‘The Dreamed Adventure’ Cannes Review: Valeska Grisebach’s Unhurried Masterwork Of Border-Town Tension And Female Resilience

‘The Dreamed Adventure’ Cannes Review: Valeska Grisebach’s Unhurried Masterwork Of Border-Town Tension And Female Resilience

por - cine, Críticas, Festivales, Reviews
23 May, 2026 03:05 | Sin comentarios

A woman navigating the criminal underbelly of a Bulgarian border town searches for a vanished friend while quietly holding her own world together. In Competition.

Returning to the region where she shot her 2017 film Western, the German director comes back with another picture that moves within similar territory while pushing its formal demands even further. Where that earlier film engaged ironically with genre conventions without quite committing to its geography, The Dreamed Adventure could reasonably be called a gangster movie — though not strictly. It has all the essential ingredients: the characters, the conflicts, the latent power dynamics. But it reaches for those genre mechanisms selectively, using them to punctuate certain moments or establish context rather than to drive the film forward.

What it is, primarily, is a hangout movie — one that drifts alongside a woman living and working in and around Svilengrad, a small Bulgarian city sitting at the junction of the Turkish and Greek borders, which makes it a natural transit point for all manner of traffic, human and otherwise. It is in and around this city — in its homes, its courtyards, its hotels, bars and restaurants — that this nearly three-hour film unfolds, more interested in what life actually feels like in such a place than in anything a conventional plot might demand.

The film opens with what turns out to be something of a false protagonist: Said (Syuleyman Letifov, a non-professional actor who appeared in Western), a man who returns to the town where he grew up looking to make some kind of business arrangement. While waiting for his contact, he checks into a dingy hotel, gets his car stolen, and the following day runs into Veska (Yana Radeva), an old acquaintance — or perhaps something more — who now lives in the nearby village of Matochina, where she leads a group of amateur archaeologists combing the area’s ruins for artifacts of commercial value. She takes him in, folds him into her circle, and an old friendship quietly picks up where it left off.

The region is thick with darker currents: human trafficking, fuel smuggling, prostitution, and other murky dealings that seem to involve everyone in one way or another. Two rival factions — one led by the younger Raven, one by the veteran Iliya — compete for local dominance, and virtually everyone in town has some relationship with both sides, whether they admit it or not. When Said abruptly disappears, the film pivots entirely to Veska — part reluctant investigator trying to trace him, part simply a person getting on with her life, navigating the routines and small crises of a small town that holds a great many secrets.

The finest moments in The Dreamed Adventure — a film with the basic architecture of a crime story but no patience for impatient viewers — are its most casual and unguarded ones.

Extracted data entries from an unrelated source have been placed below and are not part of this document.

Pathway figure: Molecular mechanisms underlying cell cycle by cancer stem-like cells
Paper: Molecular Mechanisms Governing the Stem Cell’s Fate in Brain Cancer: Factors of Stemness and Quiescence. Valeriia Gulaia, et al. Front Cell Neurosci. 2018;12:388. PMC6252330, Figure 1
Possible Homo sapiens genes, matched automatically to the figure's text: CDK1, CDK2, CDK6, CDK4, PTEN, TSC1, TSC2, CDK3, HES1

Caption: Molecular mechanisms underlying entrance and quite G0-phase of cell cycle by cancer stem-like cells (CSCs). Conventional four phases of the cell cycle are regulated by a specific complex of cyclin and cyclin-dependent kinase (CDK). The regulatory machinery of G1 progression overlaps with decision mechanism about the commitment to quiescence or proliferation. In case of GFs/mitogens availability, CDK4/6/cyclin D complex phosphorylates Rb causing E2F release, which in turn activates cyclin E. CDK2/cyclin E complex drives G1 to S phase transition. CDK4/6/cyclin D complex also removes p21 and p27 inhibition on CDK2. Cells in G1 phase can exit the cell cycle and enter G0 phase as quiescent, senescent, or differentiated cells. In case of nutrition withdraw or hypoxia, Rb renders E2F bound and as a result CDK2/cyclin E complex is inhibited by p21/p27. Alternatively, activation of non-canonical Wnt (ncWnt) signaling causes quiescence induction via Rho-GTPase/Cdc42 complex. PTEN causes G0 entrance by inhibiting CDK4/6/cyclin D complex or Akt pathway. As a result, cells are driven into quiescence. CDK3/cyclin C complex, Notch, canonical Wnt (cWnt) signaling, or Akt/mTORC1 pathway can drive cells to enter cell cycle again. In response to mTORC1 signaling, quiescent cells can transit into the GAlert phase and become poised for rapid cell cycle entry.
MNXR111618: acetyl-CoA:2,4-diamino-6-nitrotoluene N-acetyltransferase

Reaction: 4-acetamido-2-amino-6-nitrotoluene + CoA = acetyl-CoA + 2,4-diamino-6-nitrotoluene
Mass and charge balanced.
Compounds:
- 4-acetamido-2-amino-6-nitrotoluene (MNXM10166; chebi:20302), C9H11N3O3, charge 0, SMILES CC(=O)NC1=CC(N)=C(C)C([N+](=O)[O-])=C1
- CoA (MNXM727276; chebi:57287), C21H32N7O16P3S, charge -4, SMILES CC(C)(COP(=O)([O-])OP(=O)([O-])OC[C@H]1O[C@@H](N2C=NC3=C2N=CN=C3N)[C@H](O)[C@@H]1OP(=O)([O-])[O-])[C@@H](O)C(=O)NCCC(=O)NCCS
- acetyl-CoA (MNXM1104266; chebi:57288), C23H34N7O17P3S, charge -4, SMILES CC(=O)SCCNC(=O)CCNC(=O)[C@H](O)C(C)(C)COP(=O)([O-])OP(=O)([O-])OC[C@H]1O[C@@H](N2C=NC3=C2N=CN=C3N)[C@H](O)[C@@H]1OP(=O)([O-])[O-]
- 2,4-diamino-6-nitrotoluene (MNXM2914; chebi:19342), C7H9N3O2, charge 0, SMILES CC1=C([N+](=O)[O-])C=C(N)C=C1N
EC numbers: 2.3.1.5 (arylamine N-acetyltransferase)

The same reaction in each source database:
- KEGG R08036 (acetyl-CoA:2,4-diamino-6-nitrotoluene N-acetyltransferase): 2,4-Diamino-6-nitrotoluene + Acetyl-CoA <=> 4-Acetamido-2-amino-6-nitrotoluene + CoA
- ModelSEED rxn07826 (acetyl-CoA:2,4-diamino-6-nitrotoluene N-acetyltransferase; R08036): Acetyl-CoA + 2,4-Diamino-6-nitrotoluene = CoA + 4-Acetamido-2-amino-6-nitrotoluene
7 NADH + 7 NADPH + 14 H+ + 7 Malonyl-acyl-carrierprotein- + cis-21-tetracosanoyl-ACP <=> 7 H2O + 7 NAD + 7 NADP + 7 CO2 + 7 ACP + cis-21-C38oyl-ACP (rxn13455; gapfilling)
7 NADH + 7 NADPH + 14 H+ + 7 Malonyl-acyl-carrierprotein- + cis-19-cis-39-C42oyl-ACP <=> 7 H2O + 7 NAD + 7 NADP + 7 CO2 + 7 ACP + cis-19-cis-39-C56oyl-ACP (rxn13456; gapfilling)
6 NADH + 6 NADPH + 12 H+ + 6 Malonyl-acyl-carrierprotein- + cis-19-cis-41-C44oyl-ACP <=> 6 H2O + 6 NAD + 6 NADP + 6 CO2 + 6 ACP + cis-19-cis-41-C56oyl-ACP (rxn13457; gapfilling)
8 NADH + 8 NADPH + 16 H+ + 8 Malonyl-acyl-carrierprotein- + cis-19-cis-37-C38oyl-ACP <=> 8 H2O + 8 NAD + 8 NADP + 8 CO2 + 8 ACP + cis-19-cis-37-C56oyl-ACP (rxn13458; gapfilling)
6 NADH + 6 NADPH + 12 H+ + 6 Malonyl-acyl-carrierprotein- + cis-21-cis-37--C38oyl-ACP <=> 6 H2O + 6 NAD + 6 NADP + 6 CO2 + 6 ACP + cis-21-cis-37--C52oyl-ACP (rxn13459; gapfilling)
8 NADH + 8 NADPH + 16 H+ + 8 Malonyl-acyl-carrierprotein- + cis-19-cis-39-C42oyl-ACP <=> 8 H2O + 8 NAD + 8 NADP + 8 CO2 + 8 ACP + cis-19-cis-39-C58oyl-ACP (rxn13460; gapfilling)
9 NADH + 9 NADPH + 18 H+ + 9 Malonyl-acyl-carrierprotein- + cis-19-cis-37-C38oyl-ACP <=> 9 H2O + 9 NAD + 9 NADP + 9 CO2 + 9 ACP + cis-19-cis-37-C58oyl-ACP (rxn13461; gapfilling)
AMP + 2 H+ + alpha-meroacyl-1-ACP-2-cyclopropane-rings <=> ACP + alpha-meroacyl-1-AMP (rxn13462; gapfilling)
AMP + 2 H+ + cis-39-C58oyl-ACP <=> ACP + cis-39-C58oyl-AMP (rxn13463; gapfilling)
AMP + 2 H+ + alpha-meroacyl-3-ACP-2-cyclopropane-rings <=> ACP + alpha-meroacyl-3-AMP (rxn13464; gapfilling)
AMP + 2 H+ + cis-cyclopropane-methoxy-meroacid-1-ACP <=> ACP + cis-cyclopropane-methoxy-meroacid-1-AMP (rxn13465; gapfilling)
AMP + 2 H+ + trans-cyclopropane-methoxy-meroacid-1-ACP <=> ACP + trans-cyclopropane-methoxy-meroacid-1-AMP (rxn13466; gapfilling)
AMP + 2 H+ + keto-meroacid-3-ACP <=> ACP + keto-meroacid-3-AMP (rxn13467; gapfilling)
AMP + 2 H+ + cis-cyclopropane-keto-meroacid-1-ACP <=> ACP + cis-cyclopropane-keto-meroacid-1-AMP (rxn13468; gapfilling)
AMP + 2 H+ + trans-cyclopropane-keto-meroacid-1-ACP <=> ACP + trans-cyclopropane-keto-meroacid-1-AMP (rxn13469; gapfilling)
AMP + 2 H+ + keto-meroacid-2-ACP <=> ACP + keto-meroacid-2-AMP (rxn13470; gapfilling)
AMP + 2 H+ + methoxy-meroacyl-ACP-2 <=> ACP + methoxy-meroacyl-AMP-2 (rxn13471; gapfilling)
2 NADPH + 3 H+ + D-methylmalonyl-CoA + tri-methyl behenic acid <=> H2O + 2 NADP + CoA + CO2 + tetra-methyl-lignoceric-acid (rxn13473; gapfilling)
2 NADPH + 3 H+ + D-methylmalonyl-CoA + tetra-methyl-lignoceric-acid <=> H2O + 2 NADP + CoA + CO2 + penta-methyl hexacosanoate (rxn13474; gapfilling)
2 NADPH + 3 H+ + D-methylmalonyl-CoA + di-methyl behenic acid <=> H2O + 2 NADP + CoA + CO2 + tri-methyl-lignoceric-acid-TB (rxn13475; gapfilling)
2 NADPH + 3 H+ + D-methylmalonyl-CoA + tri-methyl-lignoceric-acid-TB <=> H2O + 2 NADP + CoA + CO2 + tetra-methyl hexacosanoate (rxn13476; gapfilling)
S-Adenosyl-L-methionine + 19-keto-cis-41-C57oyl-ACP <=> S-Adenosyl-homocysteine + H+ + keto-meroacid-2-ACP (rxn13479; gapfilling)
S-Adenosyl-L-methionine + cis-41-C58oyl-ACP <=> S-Adenosyl-homocysteine + H+ + methoxy-meroacyl-ACP-2 (rxn13480; gapfilling)
H2O + S-Adenosyl-L-methionine + cis-19-cis-39-C56oyl-ACP <=> S-Adenosyl-homocysteine + H+ + cis-39-C57oyl-ACP (rxn13481; gapfilling)
H2O + S-Adenosyl-L-methionine + cis-19-cis-41-C56oyl-ACP <=> S-Adenosyl-homocysteine + H+ + cis-41-C57oyl-ACP (rxn13482; gapfilling)
NAD + cis-39-C57oyl-ACP <=> NADH + H+ + keto-meroacid-3-ACP (rxn13483; gapfilling)
NAD + cis-41-C57oyl-ACP <=> NADH + H+ + 19-keto-cis-41-C57oyl-ACP (rxn13484; gapfilling)
H2O + S-Adenosyl-L-methionine + cis-19-cis-39-C58oyl-ACP <=> S-Adenosyl-homocysteine + H+ + cis-39-C59oyl-ACP (rxn13485; gapfilling)
NAD + cis-39-C59oyl-ACP <=> NADH + H+ + 19-keto-cis-39-C59oyl-ACP (rxn13486; gapfilling)
ATP + 2 NADP + 3 O2 + 2 L-Lysine + L-Serine + SALC + (R)-3-Hydroxybutanoate + Octanoyl-CoA <=> 5 H2O + 2 NADPH + ADP + Phosphate + CoA + CO2 + 4 H+ + carboxymycobactin-T--R8-carbon--final-carbon-is-carboxyl-group (rxn13487; gapfilling)
Methyl-Citrate <=> H2O + Methyl-isoaconitate (rxn13488; gapfilling)
H2O + Oxaloacetate + Propionyl-CoA <=> CoA + H+ + Methyl-Citrate (rxn13489; gapfilling)
H2O + S-Adenosyl-L-methionine + cis-19-cis-37-C56oyl-ACP <=> S-Adenosyl-homocysteine + H+ + cis-37-C57oyl-ACP (rxn13490; gapfilling)
S-Adenosyl-L-methionine + cis-37-C57oyl-ACP <=> S-Adenosyl-homocysteine + H+ + cis-37-C58oyl-ACP (rxn13491; gapfilling)
S-Adenosyl-L-methionine + cis-41-C57oyl-ACP <=> S-Adenosyl-homocysteine + H+ + cis-41-C58oyl-ACP (rxn13492; gapfilling)
S-Adenosyl-L-methionine + cis-39-C57oyl-ACP <=> S-Adenosyl-homocysteine + H+ + cis-39-C58oyl-ACP (rxn13493; gapfilling)
H2O + S-Adenosyl-L-methionine + cis-19-cis-37-C58oyl-ACP <=> S-Adenosyl-homocysteine + H+ + cis-37-C59oyl-ACP (rxn13494; gapfilling)
S-Adenosyl-L-methionine + cis-37-C59oyl-ACP <=> S-Adenosyl-homocysteine + H+ + cis-37-C60oyl-ACP (rxn13495; gapfilling)
NAD + CoA + R-Methylmalonate-semialdehyde <=> NADH + CO2 + Propionyl-CoA (rxn13496; gapfilling)
H2O + phosphatidyl-1D-myo-inositol-C160 <=> H+ + Inositol 1-phosphate + 1,2-Diacyl-sn-glycerol dihexadecanoyl (rxn13518; gapfilling)
H+ + alpha-meroacyl-1-mycolate + Polyprenyl-mannose <=> H2O + alpha-meroacyl-1-mycolate-ppm (rxn13520; gapfilling)
H+ + keto-meroacid-3-mycolate + Polyprenyl-mannose <=> H2O + keto-meroacid-3-mycolate-ppm (rxn13521; gapfilling)
H+ + alpha-meroacyl-3-mycolate + Polyprenyl-mannose <=> H2O + alpha-meroacyl-3-mycolate-ppm (rxn13522; gapfilling)
H+ + cis-cyclopropane-methoxy-meroacid-1-mycolate + Polyprenyl-mannose <=> H2O + cis-cyclopropane-methoxy-meroacid-1-mycolate-ppm (rxn13523; gapfilling)
H+ + Polyprenyl-mannose + trans-cyclopropane-methoxy-meroacid-1-mycolate <=> H2O + trans-cyclopropane-methoxy-meroacid-1-mycolate-ppm (rxn13524; gapfilling)
H+ + methoxy-meroacid-2-mycolate + Polyprenyl-mannose <=> H2O + methoxy-meroacid-2-mycolate-ppm (rxn13525; gapfilling)
H+ + methoxy-meroacid-3-mycolate + Polyprenyl-mannose <=> H2O + methoxy-meroacid-3-mycolate-ppm (rxn13526; gapfilling)
H+ + cis-cyclopropane-keto-meroacid-1-mycolate + Polyprenyl-mannose <=> H2O + cis-cyclopropane-keto-meroacid-1-mycolate-ppm (rxn13527; gapfilling)
H+ + Polyprenyl-mannose + trans-cyclopropane-keto-meroacid-1-mycolate <=> H2O + trans-cyclopropane-keto-meroacid-1-mycolate-ppm (rxn13528; gapfilling)
H+ + keto-meroacid-2-mycolate + Polyprenyl-mannose <=> H2O + keto-meroacid-2-mycolate-ppm (rxn13529; gapfilling)
Outcomes:
- apoptosis: positive regulators: ATM (dimer) {active}
- rRNA transcription: positive regulators: MRN complex/ATM/MDC1 {active}
- chromatin remodeling: positive regulators: KAP1 (TRIM28) {O-phospho-L-serine at 824}
- G1/S transition checkpoint: positive regulators: SMC3 {O-phospho-L-serine at 1067, O-phospho-L-serine at 1083}
- G1/S transition checkpoint: positive regulators: BID {O-phospho-L-serine at 64, O-phospho-L-serine at 78}
- G1/S transition checkpoint: positive regulators: SMC1 (SMC1A) {O-phospho-L-serine at 957, O-phospho-L-serine at 966}
- G1/S transition checkpoint: positive regulators: CDC25A {O-phospho-L-serine at 124}
- G1/S transition checkpoint: positive regulators: Rad9 (RAD9A) {O-phospho-L-serine at 272}
- G1/S transition checkpoint: positive regulators: FANCD2 {O-phospho-L-serine at 222}
- G2/M transition checkpoint: positive regulators: RAD17 {O-phospho-L-serine at 646, O-phospho-L-serine at 656}
- G2/M transition checkpoint: positive regulators: MRN complex/ATM/MDC1/H2AX/RNF8/53BP1/BRCA1/ABRA1/RAP80 {active}
- G2/M transition checkpoint: positive regulators: CDC25C/YWHAB {inactive}
- G2/M transition checkpoint: positive regulators: BLM {O-phospho-L-threonine at 99}
- double-strand break repair via nonhomologous end joining: positive regulators: Artemis (DCLRE1C) {phosphorylated residue}

Steps (the source gives no order; links and order are inferred where one step's product is used by another):

Step 1
Reaction: ATM (dimer) {inactive, form 1} -> ATM (dimer) {inactive, form 2}
Takes place in: nucleus
Enzyme or catalyst: TIP60 (KAT5) {active} [site of double-strand break]
Positive regulators: the process histone H3-K9 methylation
Where:
  ATM (dimer) {inactive, form 1} = complex of 2 ATM
  ATM (dimer) {inactive, form 2} = complex of 2 ATM {N-acetylated L-lysine at 3016}
Evidence (PubMed): 16141325, 17923702, 16603769, 19783983
Next: step 2

Step 2: Complex assembly
Reaction: ATM (dimer) {inactive, form 2} [nucleus] -> 2 ATM {O-phospho-L-serine at 367, O-phospho-L-serine at 1893, O-phospho-L-serine at 1981, N-acetylated L-lysine at 3016} [site of double-strand break]
Positive regulators: the process DNA end binding
Evidence (PubMed): 17486112
Next: step 3, step 6, step 16, step 7, step 9, step 12, step 10, step 11, step 13, step 14

Step 3
Reaction: COP1 -> COP1 {inactive, O-phospho-L-serine at 387}
Takes place in: nucleus
Enzyme or catalyst: ATM {O-phospho-L-serine at 367, O-phospho-L-serine at 1893, O-phospho-L-serine at 1981, N-acetylated L-lysine at 3016} [site of double-strand break]
Evidence (PubMed): 16931761
Next: step 4

Step 4: Transport
Reaction: COP1 {inactive, O-phospho-L-serine at 387} [nucleus] -> COP1 {inactive, O-phospho-L-serine at 387} [cytoplasm]
Evidence (PubMed): 16931761
Next: step 5

Step 5
Inputs: COP1 {inactive, O-phospho-L-serine at 387}
Takes place in: cytoplasm
Evidence (PubMed): 16931761

Step 6
Reaction: RAD17 -> RAD17 {O-phospho-L-serine at 646, O-phospho-L-serine at 656}
Enzyme or catalyst: ATM {O-phospho-L-serine at 367, O-phospho-L-serine at 1893, O-phospho-L-serine at 1981, N-acetylated L-lysine at 3016} [site of double-strand break]
Evidence (PubMed): 11418864
Next: G2/M transition checkpoint

Step 7
Reaction: MDM2 -> MDM2 {inactive, O-phospho-L-serine at 395} [nucleus]
Enzyme or catalyst: ATM {O-phospho-L-serine at 367, O-phospho-L-serine at 1893, O-phospho-L-serine at 1981, N-acetylated L-lysine at 3016} [site of double-strand break]
Evidence (PubMed): 10611322, 11331603
Next: step 8

Step 8
Inputs: MDM2 {inactive, O-phospho-L-serine at 395}
Takes place in: nucleus
Evidence (PubMed): 10611322, 11331603

Step 9
Reaction: BID -> BID {O-phospho-L-serine at 64, O-phospho-L-serine at 78} [nucleus]
Enzyme or catalyst: ATM {O-phospho-L-serine at 367, O-phospho-L-serine at 1893, O-phospho-L-serine at 1981, N-acetylated L-lysine at 3016} [site of double-strand break]
Evidence (PubMed): 16122426, 16122425
Next: G1/S transition checkpoint

Step 10: Complex assembly
Reaction: TOP3A/BLM -> BLM {O-phospho-L-threonine at 99} + TOP3A (BLM)
Enzyme or catalyst: ATM {O-phospho-L-serine at 367, O-phospho-L-serine at 1893, O-phospho-L-serine at 1981, N-acetylated L-lysine at 3016} [site of double-strand break]
Where:
  TOP3A/BLM = complex of BLM, TOP3A
Evidence (PubMed): 12034743, 16199871
Next: G2/M transition checkpoint

Step 11
Reaction: Rad9 (RAD9A) -> Rad9 (RAD9A) {O-phospho-L-serine at 272}
Enzyme or catalyst: ATM {O-phospho-L-serine at 367, O-phospho-L-serine at 1893, O-phospho-L-serine at 1981, N-acetylated L-lysine at 3016} [site of double-strand break]
Evidence (PubMed): 11278446
Next: G1/S transition checkpoint

Step 12
Inputs: ATM {O-phospho-L-serine at 367, O-phospho-L-serine at 1893, O-phospho-L-serine at 1981, N-acetylated L-lysine at 3016}
Takes place in: site of double-strand break
Evidence (PubMed): 11459832

Step 13
Inputs: ATM {O-phospho-L-serine at 367, O-phospho-L-serine at 1893, O-phospho-L-serine at 1981, N-acetylated L-lysine at 3016}
Takes place in: site of double-strand break
Evidence (PubMed): 15448695

Step 14
Reaction: c-Abl (ABL1) -> c-Abl (ABL1) {active}
Enzyme or catalyst: ATM {O-phospho-L-serine at 367, O-phospho-L-serine at 1893, O-phospho-L-serine at 1981, N-acetylated L-lysine at 3016} [site of double-strand break]
Evidence (PubMed): 9168117, 10906134, 9168116

Step 15: Transport
Reaction: MRN complex [nucleus] -> MRN complex [site of double-strand break]
Positive regulators: the process DNA end binding
Where:
  MRN complex = complex of 2 Mre11, 2 Rad50, Nbs1 (NBN)
Evidence (PubMed): 9651580, 11741547, 10346816, 12152085, 16163361, 12556560
Next: step 16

Grisebach builds the film out of nighttime gatherings in courtyards, wine passed around, stories surfacing without being prompted, the connections between people gradually revealing their unexpected depths. The community is warm, generous, tight-knit — and coexists, in uneasy equilibrium, with what feels like a gangland war on the verge of erupting.

Veska moves through all of this with quiet authority. A woman of apparent composure in a world run largely by men, she carries herself with the self-possession of someone who has already survived whatever was hardest. The film never quite tells us what that was, but it shapes her in every scene — her instincts, her patience, her ability to get what she needs even when she can’t fully control the outcome. Her perspective gives the film its moral center, and its underlying preoccupation with violence as something that comes, almost invariably, from men.

Scenes of outright tension and menace do arrive, but they are few and concentrated toward the end. For most of its runtime, The Dreamed Adventure presents itself as a portrait — of a community, of a country, of a generation or two that has found ways to survive in a world that can be rough and unforgiving. Celebrations, meals, songs and gatherings coexist, in tense calm, with the darker undercurrent of weapons, trafficking and quietly sinister figures. But Grisebach understands — and insists — that people, communities and cultures are always richer and more contradictory than the version that makes it onto the evening news when a scandal breaks.